- [What you are asked to do]:
Present each line of the entries below that holds the word "innate".

Records drawn from a dataset

☆ ☆ ☆

Gene list: TLR3
Species: Homo sapiens
Database: Harmonizome dataset Pathway Commons Protein-Protein Interactions
Description: toll-like receptor 3. The protein encoded by this gene is a member of the Toll-like receptor (TLR) family which plays a fundamental role in pathogen recognition and activation of innate immunity. TLRs are highly conserved from Drosophila to humans and share structural and functional similarities. They recognize pathogen-associated molecular patterns (PAMPs) that are expressed on infectious agents, and mediate the production of cytokines necessary for the development of effective immunity. The various TLRs exhibit different patterns of expression. This receptor is most abundantly expressed in placenta and pancreas, and is restricted to the dendritic subpopulation of the leukocytes. It recognizes dsRNA associated with viral infection, and induces the activation of NF-kappaB and the production of type I interferons. It may thus play a role in host defense against viruses. Use of alternative polyadenylation sites to generate different length transcripts has been noted for this gene. [provided by RefSeq, Jul 2008] (NCBI Entrez Gene Database, 7098)
Link: http://www.ncbi.nlm.nih.gov/gene/7098
Set type: interacting protein
Association: protein-protein associations from low-throughput or high-throughput protein-protein interaction data
Measurement: association by data aggregation

Genes (42):
- BIRC2 (baculoviral IAP repeat containing 2)
- BIRC3 (baculoviral IAP repeat containing 3)
- CASP8 (caspase 8)
- CD14 (CD14 molecule)
- CHUK (component of inhibitor of nuclear factor kappa B kinase complex)
- CSK (C-terminal Src kinase)
- EIF2AK2 (eukaryotic translation initiation factor 2 alpha kinase 2)
- IKBKB (inhibitor of nuclear factor kappa B kinase subunit beta)
- IKBKG (inhibitor of nuclear factor kappa B kinase regulatory subunit gamma)
- IRAK2 (interleukin 1 receptor associated kinase 2)
- IRF3 (interferon regulatory factor 3)
- IRF7 (interferon regulatory factor 7)
- MAP2K6 (mitogen-activated protein kinase kinase 6)
- MAP3K7 (mitogen-activated protein kinase kinase kinase 7)
- MBL2 (mannose binding lectin 2)
- MYD88 (MYD88 innate immune signal transduction adaptor)
- PIK3R1 (phosphoinositide-3-kinase regulatory subunit 1)
- PTPN11 (protein tyrosine phosphatase non-receptor type 11)
- RIPK1 (receptor interacting serine/threonine kinase 1)
- RIPK3 (receptor interacting serine/threonine kinase 3)
- RNF216 (ring finger protein 216)
- RPS27A (ribosomal protein S27a)
- SARM1 (sterile alpha and TIR motif containing 1)
- SRC (SRC proto-oncogene, non-receptor tyrosine kinase)
- SYK (spleen associated tyrosine kinase)
- TAB2 (TGF-beta activated kinase 1 (MAP3K7) binding protein 2)
- TBK1 (TANK binding kinase 1)
- TICAM1 (TIR domain containing adaptor molecule 1)
- TICAM2 (TIR domain containing adaptor molecule 2)
- TOLLIP (toll interacting protein)
- TRAF3 (TNF receptor associated factor 3)
- TRAF6 (TNF receptor associated factor 6)
- TRIL (TLR4 interactor with leucine rich repeats)
- TRIM69 (tripartite motif containing 69)
- UBA52 (ubiquitin A-52 residue ribosomal protein fusion product 1)
- UBB (ubiquitin B)
- UBC (ubiquitin C)
- UBE2D1 (ubiquitin conjugating enzyme E2 D1)
- UBE2D2 (ubiquitin conjugating enzyme E2 D2)
- UBE2D3 (ubiquitin conjugating enzyme E2 D3)
- UBE2N (ubiquitin conjugating enzyme E2 N)
- UBE2V1 (ubiquitin conjugating enzyme E2 V1)
RUNX2 (RUNX family transcription factor 2)
Homo sapiens, ChEA3 tissue library, skin

Content: genes co-expressed with the factor in samples of this tissue

Co-expressed genes (300):
ZEB1, GXYLT2, RP11-312P21.2, SIGLEC30P, RPLP0P2, NCAM1, LRRC15, COL10A1, LILRA2, TMEM263, ATP6V0D2, FOXP1, EPYC, SAR1A, DPYSL2, HRK, AC007742.3, ELOCP26, LYL1, C6orf62, OR52E3P, RPL3P1, PRXL2C, PLXDC1, WBP1LP10,
CTTN, ARID5B, SGCB, TWSG1, FKBP1C, RPS16P9, AMPH, DAB2, OLFML2B, RP11-288E14.2, MTND4LP17, RP11-64K7.1, CAPZA1, CCDC27, GBP7, GLRXP3, FTLP3, SNX5P1, FOXL2NB, PRRX1, CALU, KCNA7, ASAP1, RAB23, KDELR3,
IAPP, EEF1A1P8, RP11-439L8.2, BNC2, RUNX1T1, IFITM2, ST6GAL2, PIP4K2A, GAPDHP72, SLC25A5P1, SEC22B, RPL15P18, SEC31A, MMP11, RP11-229P13.2, GAPDHP73, RP11-113D6.10, NPM1P34, RP3-344J20.3, RP11-100E13.3, LILRA6, SCN3B, CTC-543D15.1, GAPDHP21, RP11-330L19.2,
PCDHGC4, RSU1, BICC1, ARF4, ZDHHC8BP, RP11-207F8.1, PCDHB13, ZNF70, FAP, RP11-762I7.5, RP11-9D8.1, EEF1A1P28, CYP3A43, PDE7B, USP9YP26, PSME2P2, RP11-466F5.6, ZNF490, EEF1GP1, AAK1, SLC41A2, CCDC158, PEAK3, RWDD2B, ANTXR1,
ZNF969P, ADRA1A, LIX1L, CYP17A1, ADAM12, FTLP2, RP11-553P9.1, SRGAP1, RPL21P127, RPL15P20, RPL5P17, AC063976.7, POLN, EEF1A1P22, RPL3P5, PMP22, BCL2L15, EEF1A1P25, NPM1P42, EEF1A1P19, PROSER3, RPL21P7, YWHAZP2, GLT8D2, SRPRB,
MARCKSL1P2, TOR1AIP2, PPP3CA, CRTAM, RPL7P6, MGST3, KCTD19, RP11-58E21.1, RPL3P8, ACTG1P11, ACTG1P2, NDUFA5P2, CCN4, UGDH, EEF1A1P14, CHP1, FAM114A1, SNAI2, SVOP, CD44, RPL21P11, DMBT1L1, ACTBP1, LRRC74B, RP11-208P4.1,
SRSF6, SRP14, GOLIM4, WBP2NL, TLK1, CYP20A1, RPL21P129, CDH7, SLC5A5, RP11-73B8.1, TCAM1P, AC005176.2, RPS6P20, KCNK3, RP11-153I24.5, MRPS36P1, TAPBP, PXK, AC156455.2, GAPDHP71, RP11-15G8.1, GAPDHP61, TLR10, GAPDHP69, A1BG,
FHAD1, TRABD2A, HSP90AA6P, ANXA2P1, ACTG1P19, RPL3P7, ATP1A4, TTC16, PDGFRA, ARHGAP1, CTD-2542C24.2, ACTBP9, RP11-169K16.8, RP11-662I13.1, GOLM2, AXL, OTUD6A, IGKV2D-23, TMSB4XP4, SMYD3, ACTBP7, RP11-266I3.1, AC110926.4, SPCS2P4, LSM12,
GAPDHP65, DOCK8-AS1, SHISAL1, RP11-114H7.1, SLAMF6, ZNF835, BROX, SLC28A2, AC018738.2, MKRN9P, NUGGC, RP11-111F16.2, RPL7P47, NPHP1, FUT8, TTC39C, RP11-566K19.12, GSTT4, DYNLT3, LUM, DSEL, EEF1A1P36, RP11-362F19.2, EEF1AKMT3, TSLIG1,
CYP8B1, MEIS1, RP11-267J23.1, TMEM191C, MAPK1IP1L, RP13-461N9.2, PPP2R5C, MOGAT3, IFT22, LGI1, CIROZ, NLRP12, MYT1L, SPIB, TSPYL1, TMEM78, RP11-85G20.2, CACYBPP2, CFAP97D1, IGHV1OR16-3, IYD, WBP1LP5, RAP2B, AC018463.5, AC006386.1,
AC012005.1, FUT6, PTP4A2, CD300LG, RP1-296G17.3, GAPDHP23, CRYBB2P1, DNAJC22, PDGFC, RIPPLY3, MLLT3, RP11-12M9.4, SIGLEC11, SLC22A11, MTRNR2L9, LA16C-431H6.6, SLC26A8, AP003385.2, ACTBP2, PDE4C, CYCSP17, RP1-34L19.1, PTGES3L, SLC36A2, ADAMTS7P4,
BANF1P3, DNAJC3, GAPDHP38, RP4-725G10.3, TSC22D2, NHSL2, C1orf167, RP11-179A10.3, GAPDHP64, ACOXL, OR52S1P, EEF1A1P2, ANXA2P3, SIGLEC8, RNF24, RP11-100N21.1, CACUL1, RP1-232L24.4, SPOCK1, CDH23, RP11-483G21.3, TCF23, RP11-648O15.1, TDO2, PSPN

☆ ☆ ☆

- [Task output]:
Description: toll-like receptor 3. The protein encoded by this gene is a member of the Toll-like receptor (TLR) family which plays a fundamental role in pathogen recognition and activation of innate immunity. TLRs are highly conserved from Drosophila to humans and share structural and functional similarities. They recognize pathogen-associated molecular patterns (PAMPs) that are expressed on infectious agents, and mediate the production of cytokines necessary for the development of effective immunity. The various TLRs exhibit different patterns of expression. This receptor is most abundantly expressed in placenta and pancreas, and is restricted to the dendritic subpopulation of the leukocytes. It recognizes dsRNA associated with viral infection, and induces the activation of NF-kappaB and the production of type I interferons. It may thus play a role in host defense against viruses. Use of alternative polyadenylation sites to generate different length transcripts has been noted for this gene. [provided by RefSeq, Jul 2008] (NCBI Entrez Gene Database, 7098)
- MYD88 (MYD88 innate immune signal transduction adaptor)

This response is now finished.